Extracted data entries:

IMP biosynthesis via de novo pathway in Hirschia baltica ATCC 49814

Class: Purine metabolism. Proteins placed by automatic annotation (unreviewed entries).

Sub-pathway: IMP from 5-formamido-1-(5-phospho-D-ribosyl)imidazole-4-carboxamide
Step 1 of 1: IMP cyclohydrolase (EC 3.5.4.10); phosphoribosylaminoimidazolecarboxamide formyltransferase (EC 2.1.2.3). Genes: purH (Hbal_3013, C6XRS1)
  IMP + H2O = 5-formamido-1-(5-phospho-D-ribosyl)imidazole-4-carboxamide [RHEA:18445]
  (6R)-10-formyltetrahydrofolate + 5-amino-1-(5-phospho-beta-D-ribosyl)imidazole-4-carboxamide = 5-formamido-1-(5-phospho-D-ribosyl)imidazole-4-carboxamide + (6S)-5,6,7,8-tetrahydrofolate [RHEA:22192]

Sub-pathway: N(1)-(5-phospho-D-ribosyl)glycinamide from 5-phospho-alpha-D-ribose 1-diphosphate
Step 1 of 2: amidophosphoribosyltransferase (EC 2.4.2.14). Genes: purF (Hbal_1950, C6XKR7)
  5-phospho-beta-D-ribosylamine + L-glutamate + diphosphate = 5-phospho-alpha-D-ribose 1-diphosphate + L-glutamine + H2O [RHEA:14905]
Step 2 of 2: phosphoribosylamine--glycine ligase (EC 6.3.4.13). Genes: purD (Hbal_0996, C6XQT4)
  5-phospho-beta-D-ribosylamine + glycine + ATP = N(1)-(5-phospho-beta-D-ribosyl)glycinamide + ADP + phosphate + H(+) [RHEA:17453]

Sub-pathway: N(2)-formyl-N(1)-(5-phospho-D-ribosyl)glycinamide from N(1)-(5-phospho-D-ribosyl)glycinamide (10-formyl THF route)
Step 1 of 1: phosphoribosylglycinamide formyltransferase 1 (EC 2.1.2.2). Genes: purN (Hbal_1917, C6XKN5)
  N(1)-(5-phospho-beta-D-ribosyl)glycinamide + (6R)-10-formyltetrahydrofolate = N(2)-formyl-N(1)-(5-phospho-beta-D-ribosyl)glycinamide + (6S)-5,6,7,8-tetrahydrofolate + H(+) [RHEA:15053]

Sub-pathway: 5-amino-1-(5-phospho-D-ribosyl)imidazole from N(2)-formyl-N(1)-(5-phospho-D-ribosyl)glycinamide
Step 1 of 2: phosphoribosylformylglycinamidine synthase (EC 6.3.5.3). Genes: purL (Hbal_0601, C6XNQ0), purS (Hbal_0605, C6XNQ4)
  N(2)-formyl-N(1)-(5-phospho-beta-D-ribosyl)glycinamide + L-glutamine + ATP + H2O = 2-formamido-N(1)-(5-O-phospho-beta-D-ribosyl)acetamidine + L-glutamate + ADP + phosphate + H(+) [RHEA:17129]
Step 1 of 2: phosphoribosylformylglycinamidine synthase (EC 6.3.5.3); glutaminase (EC 3.5.1.2). Genes: purQ (Hbal_0604, C6XNQ3)
  N(2)-formyl-N(1)-(5-phospho-beta-D-ribosyl)glycinamide + L-glutamine + ATP + H2O = 2-formamido-N(1)-(5-O-phospho-beta-D-ribosyl)acetamidine + L-glutamate + ADP + phosphate + H(+) [RHEA:17129]
  L-glutamine + H2O = L-glutamate + NH4(+) [RHEA:15889]
Step 2 of 2: phosphoribosylformylglycinamidine cyclo-ligase (EC 6.3.3.1). Genes: purM (Hbal_1916, C6XKN4)
  2-formamido-N(1)-(5-O-phospho-beta-D-ribosyl)acetamidine + ATP = 5-amino-1-(5-phospho-beta-D-ribosyl)imidazole + ADP + phosphate + H(+) [RHEA:23032]

Sub-pathway: 5-amino-1-(5-phospho-D-ribosyl)imidazole-4-carboxylate from 5-amino-1-(5-phospho-D-ribosyl)imidazole (N5-CAIR route)
Step 1 of 2: 5-(carboxyamino)imidazole ribonucleotide synthase (EC 6.3.4.18). Genes: purK (Hbal_2959, C6XRL7)
  5-amino-1-(5-phospho-beta-D-ribosyl)imidazole + hydrogencarbonate + ATP = 5-carboxyamino-1-(5-phospho-D-ribosyl)imidazole + ADP + phosphate + 2 H(+) [RHEA:19317]
Step 2 of 2: 5-(carboxyamino)imidazole ribonucleotide mutase (EC 5.4.99.18). Genes: purE (Hbal_2960, C6XRL8)
  5-carboxyamino-1-(5-phospho-D-ribosyl)imidazole + H(+) = 5-amino-1-(5-phospho-D-ribosyl)imidazole-4-carboxylate [RHEA:13193]

Sub-pathway: 5-amino-1-(5-phospho-D-ribosyl)imidazole-4-carboxamide from 5-amino-1-(5-phospho-D-ribosyl)imidazole-4-carboxylate
Step 1 of 2: phosphoribosylaminoimidazolesuccinocarboxamide synthase (EC 6.3.2.6). Genes: purC (Hbal_0606, C6XNQ5)
  5-amino-1-(5-phospho-D-ribosyl)imidazole-4-carboxylate + L-aspartate + ATP = (2S)-2-[5-amino-1-(5-phospho-beta-D-ribosyl)imidazole-4-carboxamido]succinate + ADP + phosphate + 2 H(+) [RHEA:22628]
Step 2 of 2: adenylosuccinate lyase (EC 4.3.2.2). Genes: Hbal_0610 (C6XNQ9)
  N(6)-(1,2-dicarboxyethyl)-AMP = fumarate + AMP [RHEA:16853]
  (2S)-2-[5-amino-1-(5-phospho-beta-D-ribosyl)imidazole-4-carboxamido]succinate = 5-amino-1-(5-phospho-beta-D-ribosyl)imidazole-4-carboxamide + fumarate [RHEA:23920]

Sub-pathway: formate from 10-formyl-5,6,7,8-tetrahydrofolate
Step 1 of 1: formyltetrahydrofolate deformylase (EC 3.5.1.10). Genes: purU (Hbal_0897, C6XQ74)
  (6R)-10-formyltetrahydrofolate + H2O = (6S)-5,6,7,8-tetrahydrofolate + formate + H(+) [RHEA:19833]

(Problem details): Among the records above, a stretch begins at the line containing "2-formamido-N(1)-(5-O-phospho-beta-D-ribosyl)acetamidine + ATP" and ends at the line containing "2 H(+) [RHEA:19317]". Restate that stretch word for word, and nothing else.

(Solution for this exercise):
  2-formamido-N(1)-(5-O-phospho-beta-D-ribosyl)acetamidine + ATP = 5-amino-1-(5-phospho-beta-D-ribosyl)imidazole + ADP + phosphate + H(+) [RHEA:23032]

Sub-pathway: 5-amino-1-(5-phospho-D-ribosyl)imidazole-4-carboxylate from 5-amino-1-(5-phospho-D-ribosyl)imidazole (N5-CAIR route)
Step 1 of 2: 5-(carboxyamino)imidazole ribonucleotide synthase (EC 6.3.4.18). Genes: purK (Hbal_2959, C6XRL7)
  5-amino-1-(5-phospho-beta-D-ribosyl)imidazole + hydrogencarbonate + ATP = 5-carboxyamino-1-(5-phospho-D-ribosyl)imidazole + ADP + phosphate + 2 H(+) [RHEA:19317]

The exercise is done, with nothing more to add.